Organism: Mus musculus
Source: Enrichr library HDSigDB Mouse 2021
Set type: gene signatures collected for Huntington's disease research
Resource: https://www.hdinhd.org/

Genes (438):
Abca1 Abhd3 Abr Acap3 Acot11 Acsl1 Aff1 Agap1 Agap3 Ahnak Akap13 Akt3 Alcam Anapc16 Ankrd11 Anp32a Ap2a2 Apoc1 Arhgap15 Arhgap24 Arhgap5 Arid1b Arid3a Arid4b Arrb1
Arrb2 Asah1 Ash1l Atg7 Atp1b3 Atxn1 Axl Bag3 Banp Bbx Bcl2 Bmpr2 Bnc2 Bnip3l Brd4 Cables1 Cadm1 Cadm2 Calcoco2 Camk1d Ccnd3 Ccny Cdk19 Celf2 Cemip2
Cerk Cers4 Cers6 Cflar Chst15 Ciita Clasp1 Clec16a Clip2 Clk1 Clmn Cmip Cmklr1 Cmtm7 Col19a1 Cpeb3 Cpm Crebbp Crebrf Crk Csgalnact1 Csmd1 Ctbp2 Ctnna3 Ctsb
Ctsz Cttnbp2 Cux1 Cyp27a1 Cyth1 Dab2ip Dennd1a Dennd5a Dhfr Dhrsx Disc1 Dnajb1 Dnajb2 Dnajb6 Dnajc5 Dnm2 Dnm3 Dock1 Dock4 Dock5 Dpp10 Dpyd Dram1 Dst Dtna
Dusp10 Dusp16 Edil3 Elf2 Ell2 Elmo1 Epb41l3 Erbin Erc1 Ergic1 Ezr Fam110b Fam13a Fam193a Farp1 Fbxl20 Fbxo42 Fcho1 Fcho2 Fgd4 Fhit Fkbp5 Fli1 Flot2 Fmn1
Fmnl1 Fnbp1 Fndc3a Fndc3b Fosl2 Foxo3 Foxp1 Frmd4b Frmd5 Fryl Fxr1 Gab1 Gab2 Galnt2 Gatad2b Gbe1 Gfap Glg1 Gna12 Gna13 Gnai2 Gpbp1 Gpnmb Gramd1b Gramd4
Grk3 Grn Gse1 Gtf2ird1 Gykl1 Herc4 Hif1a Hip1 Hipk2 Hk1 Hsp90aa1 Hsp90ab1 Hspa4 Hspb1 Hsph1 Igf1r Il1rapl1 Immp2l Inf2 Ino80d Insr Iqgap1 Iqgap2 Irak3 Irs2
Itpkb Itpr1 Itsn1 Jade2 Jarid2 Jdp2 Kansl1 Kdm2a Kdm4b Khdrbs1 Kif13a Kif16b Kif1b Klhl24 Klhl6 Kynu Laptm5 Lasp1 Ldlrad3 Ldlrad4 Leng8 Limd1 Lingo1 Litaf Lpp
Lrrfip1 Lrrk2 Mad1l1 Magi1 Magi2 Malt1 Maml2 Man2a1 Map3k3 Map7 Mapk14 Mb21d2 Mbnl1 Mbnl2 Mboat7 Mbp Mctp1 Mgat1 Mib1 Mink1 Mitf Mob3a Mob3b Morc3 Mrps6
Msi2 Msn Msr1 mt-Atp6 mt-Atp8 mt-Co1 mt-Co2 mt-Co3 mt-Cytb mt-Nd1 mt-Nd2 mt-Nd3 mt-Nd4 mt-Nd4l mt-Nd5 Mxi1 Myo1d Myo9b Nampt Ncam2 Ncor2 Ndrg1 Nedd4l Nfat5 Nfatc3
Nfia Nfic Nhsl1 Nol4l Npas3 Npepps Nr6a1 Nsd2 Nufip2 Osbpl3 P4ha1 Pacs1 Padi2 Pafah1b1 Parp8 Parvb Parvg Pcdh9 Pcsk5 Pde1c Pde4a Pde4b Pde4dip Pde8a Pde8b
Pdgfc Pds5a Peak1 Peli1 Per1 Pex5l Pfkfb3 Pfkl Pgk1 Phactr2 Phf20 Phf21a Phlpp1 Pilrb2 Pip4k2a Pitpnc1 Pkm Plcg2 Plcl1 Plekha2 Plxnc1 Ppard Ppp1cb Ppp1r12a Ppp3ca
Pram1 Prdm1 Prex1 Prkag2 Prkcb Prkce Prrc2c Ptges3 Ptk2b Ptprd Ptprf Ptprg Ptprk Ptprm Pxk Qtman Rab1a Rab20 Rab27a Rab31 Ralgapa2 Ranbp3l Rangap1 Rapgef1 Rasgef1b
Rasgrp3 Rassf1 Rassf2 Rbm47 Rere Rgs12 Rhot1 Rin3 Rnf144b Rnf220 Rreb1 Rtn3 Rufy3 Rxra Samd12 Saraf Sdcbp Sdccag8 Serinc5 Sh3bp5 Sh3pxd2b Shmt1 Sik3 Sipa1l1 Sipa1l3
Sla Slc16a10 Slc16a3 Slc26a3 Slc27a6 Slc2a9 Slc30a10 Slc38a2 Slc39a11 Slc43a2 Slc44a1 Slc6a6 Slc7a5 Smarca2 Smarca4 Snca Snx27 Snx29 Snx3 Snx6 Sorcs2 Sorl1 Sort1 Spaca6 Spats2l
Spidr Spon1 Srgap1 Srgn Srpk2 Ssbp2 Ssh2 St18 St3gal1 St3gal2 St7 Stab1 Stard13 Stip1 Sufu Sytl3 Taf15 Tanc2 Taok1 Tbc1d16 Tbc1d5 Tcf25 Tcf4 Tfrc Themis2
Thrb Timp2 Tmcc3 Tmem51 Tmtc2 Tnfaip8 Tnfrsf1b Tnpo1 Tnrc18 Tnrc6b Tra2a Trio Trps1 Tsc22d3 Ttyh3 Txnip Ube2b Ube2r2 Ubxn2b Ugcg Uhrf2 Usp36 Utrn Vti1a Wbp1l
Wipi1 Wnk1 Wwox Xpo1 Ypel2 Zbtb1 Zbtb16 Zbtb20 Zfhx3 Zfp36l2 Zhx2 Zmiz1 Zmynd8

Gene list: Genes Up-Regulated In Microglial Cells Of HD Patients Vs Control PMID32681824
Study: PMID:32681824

◆ **TASK DESCRIPTION**: Write out the whole listing exactly.

◆ **RESULT FOR THIS TASK**:
Organism: Mus musculus
Source: Enrichr library HDSigDB Mouse 2021
Set type: gene signatures collected for Huntington's disease research
Resource: https://www.hdinhd.org/

Genes (438):
Abca1 Abhd3 Abr Acap3 Acot11 Acsl1 Aff1 Agap1 Agap3 Ahnak Akap13 Akt3 Alcam Anapc16 Ankrd11 Anp32a Ap2a2 Apoc1 Arhgap15 Arhgap24 Arhgap5 Arid1b Arid3a Arid4b Arrb1
Arrb2 Asah1 Ash1l Atg7 Atp1b3 Atxn1 Axl Bag3 Banp Bbx Bcl2 Bmpr2 Bnc2 Bnip3l Brd4 Cables1 Cadm1 Cadm2 Calcoco2 Camk1d Ccnd3 Ccny Cdk19 Celf2 Cemip2
Cerk Cers4 Cers6 Cflar Chst15 Ciita Clasp1 Clec16a Clip2 Clk1 Clmn Cmip Cmklr1 Cmtm7 Col19a1 Cpeb3 Cpm Crebbp Crebrf Crk Csgalnact1 Csmd1 Ctbp2 Ctnna3 Ctsb
Ctsz Cttnbp2 Cux1 Cyp27a1 Cyth1 Dab2ip Dennd1a Dennd5a Dhfr Dhrsx Disc1 Dnajb1 Dnajb2 Dnajb6 Dnajc5 Dnm2 Dnm3 Dock1 Dock4 Dock5 Dpp10 Dpyd Dram1 Dst Dtna
Dusp10 Dusp16 Edil3 Elf2 Ell2 Elmo1 Epb41l3 Erbin Erc1 Ergic1 Ezr Fam110b Fam13a Fam193a Farp1 Fbxl20 Fbxo42 Fcho1 Fcho2 Fgd4 Fhit Fkbp5 Fli1 Flot2 Fmn1
Fmnl1 Fnbp1 Fndc3a Fndc3b Fosl2 Foxo3 Foxp1 Frmd4b Frmd5 Fryl Fxr1 Gab1 Gab2 Galnt2 Gatad2b Gbe1 Gfap Glg1 Gna12 Gna13 Gnai2 Gpbp1 Gpnmb Gramd1b Gramd4
Grk3 Grn Gse1 Gtf2ird1 Gykl1 Herc4 Hif1a Hip1 Hipk2 Hk1 Hsp90aa1 Hsp90ab1 Hspa4 Hspb1 Hsph1 Igf1r Il1rapl1 Immp2l Inf2 Ino80d Insr Iqgap1 Iqgap2 Irak3 Irs2
Itpkb Itpr1 Itsn1 Jade2 Jarid2 Jdp2 Kansl1 Kdm2a Kdm4b Khdrbs1 Kif13a Kif16b Kif1b Klhl24 Klhl6 Kynu Laptm5 Lasp1 Ldlrad3 Ldlrad4 Leng8 Limd1 Lingo1 Litaf Lpp
Lrrfip1 Lrrk2 Mad1l1 Magi1 Magi2 Malt1 Maml2 Man2a1 Map3k3 Map7 Mapk14 Mb21d2 Mbnl1 Mbnl2 Mboat7 Mbp Mctp1 Mgat1 Mib1 Mink1 Mitf Mob3a Mob3b Morc3 Mrps6
Msi2 Msn Msr1 mt-Atp6 mt-Atp8 mt-Co1 mt-Co2 mt-Co3 mt-Cytb mt-Nd1 mt-Nd2 mt-Nd3 mt-Nd4 mt-Nd4l mt-Nd5 Mxi1 Myo1d Myo9b Nampt Ncam2 Ncor2 Ndrg1 Nedd4l Nfat5 Nfatc3
Nfia Nfic Nhsl1 Nol4l Npas3 Npepps Nr6a1 Nsd2 Nufip2 Osbpl3 P4ha1 Pacs1 Padi2 Pafah1b1 Parp8 Parvb Parvg Pcdh9 Pcsk5 Pde1c Pde4a Pde4b Pde4dip Pde8a Pde8b
Pdgfc Pds5a Peak1 Peli1 Per1 Pex5l Pfkfb3 Pfkl Pgk1 Phactr2 Phf20 Phf21a Phlpp1 Pilrb2 Pip4k2a Pitpnc1 Pkm Plcg2 Plcl1 Plekha2 Plxnc1 Ppard Ppp1cb Ppp1r12a Ppp3ca
Pram1 Prdm1 Prex1 Prkag2 Prkcb Prkce Prrc2c Ptges3 Ptk2b Ptprd Ptprf Ptprg Ptprk Ptprm Pxk Qtman Rab1a Rab20 Rab27a Rab31 Ralgapa2 Ranbp3l Rangap1 Rapgef1 Rasgef1b
Rasgrp3 Rassf1 Rassf2 Rbm47 Rere Rgs12 Rhot1 Rin3 Rnf144b Rnf220 Rreb1 Rtn3 Rufy3 Rxra Samd12 Saraf Sdcbp Sdccag8 Serinc5 Sh3bp5 Sh3pxd2b Shmt1 Sik3 Sipa1l1 Sipa1l3
Sla Slc16a10 Slc16a3 Slc26a3 Slc27a6 Slc2a9 Slc30a10 Slc38a2 Slc39a11 Slc43a2 Slc44a1 Slc6a6 Slc7a5 Smarca2 Smarca4 Snca Snx27 Snx29 Snx3 Snx6 Sorcs2 Sorl1 Sort1 Spaca6 Spats2l
Spidr Spon1 Srgap1 Srgn Srpk2 Ssbp2 Ssh2 St18 St3gal1 St3gal2 St7 Stab1 Stard13 Stip1 Sufu Sytl3 Taf15 Tanc2 Taok1 Tbc1d16 Tbc1d5 Tcf25 Tcf4 Tfrc Themis2
Thrb Timp2 Tmcc3 Tmem51 Tmtc2 Tnfaip8 Tnfrsf1b Tnpo1 Tnrc18 Tnrc6b Tra2a Trio Trps1 Tsc22d3 Ttyh3 Txnip Ube2b Ube2r2 Ubxn2b Ugcg Uhrf2 Usp36 Utrn Vti1a Wbp1l
Wipi1 Wnk1 Wwox Xpo1 Ypel2 Zbtb1 Zbtb16 Zbtb20 Zfhx3 Zfp36l2 Zhx2 Zmiz1 Zmynd8

Gene list: Genes Up-Regulated In Microglial Cells Of HD Patients Vs Control PMID32681824
Study: PMID:32681824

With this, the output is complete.